Prove tecniche di blending

Una tecnica che mi fa letteralmente impazzire è il blending. Mi fanno impazzire certi lavori che si vedono online perchè con il blending/sfumato si ottengono degli effetti davvero eccezionali, specialmente se si usano colori a contrasto e mi fa impazzire perchè  non riesco mai a ottenere nemmeno lontanamente i risultati che sogno. Dopo un primo tentativo (alla fine nemmeno troppo orribile) fatto la scorsa estate con questo mobiletto oggi ho provato nuovamente la decorazione con l'effetto sfumato.
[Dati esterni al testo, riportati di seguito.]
filtered-Reactions.tbl (DriesClose/Validation-PaRMMoSaHN): NAD de novo biosynthesis IV (anaerobic)
Organism: an organism or community that the file does not name
6 reactions and 4 genes.

reaction | equation | compartment | EC | gene rule | PMID
rxn00105_c0: ATP:nicotinamide-nucleotide adenylyltransferase | ATP + Nicotinamide ribonucleotide ⇌ NAD + PPi | cytosol | 2.7.7.18 | - | -
rxn02988_c0: glycerone phosphate:iminosuccinate alkyltransferase (cyclizing) | Iminoaspartate + Glycerone-phosphate → 2 H2O + Phosphate + Quinolinate | cytosol | 2.5.1.72 | BPNJPA_15115 | -
rxn02402_c0: Nicotinate-nucleotide:pyrophosphate phosphoribosyltransferase (carboxylating) | H+ + PRPP + Quinolinate → CO2 + PPi + Nicotinate ribonucleotide | cytosol | 2.4.2.19 | BPNJPA_15105 or BPNJPA_15110 | -
rxn02155_c0: ATP:nicotinamide-nucleotide adenylyltransferase | ATP + Nicotinate ribonucleotide ⇌ PPi + Deamido-NAD | cytosol | 2.7.7.18 | - | -
rxn00138_c0: deamido-NAD+:ammonia ligase (AMP-forming) | NH3 + ATP + Deamido-NAD → 2 H+ + NAD + AMP + PPi | cytosol | 6.3.5.1 | BPNJPA_10820 | -
rxn00190_c0: Deamido-NAD+:L-glutamine amido-ligase (AMP-forming) | H2O + ATP + L-Glutamine + Deamido-NAD → 2 H+ + NAD + L-Glutamate + AMP + PPi | cytosol | 6.3.5.1 | BPNJPA_10820 | -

Più facile del precedente tentativo perchè invece che su 3 colori a contrasto ho lavorato solo su due: il Coton di Mon Rever (quindi un color seta grezza) e su un avanzo di smalto per esterni color fucsia. Visto il caldo di questi giorni e la mia perenne insoddisfazione, per cui provo una cosa 10,15,20 volte mi è venuta l'idea di provare un ritardante di asciugatura (il Glaze di Autentico) e devo dire che forse proprio questo mi ha aiutato a ottenere un passabile risultato di blending. La vecchia cassetta da frutta in legno adesso si abbina perfettamente al pallet che utilizziamo per le erbe aromatiche in terrazzo e come ulteriore decorazione ho  fatto ricorso ai timbri IOD e a uno stencil materico fatto con Terrapieno di Autentico e colorato con Dark Smoke di Mon Rever.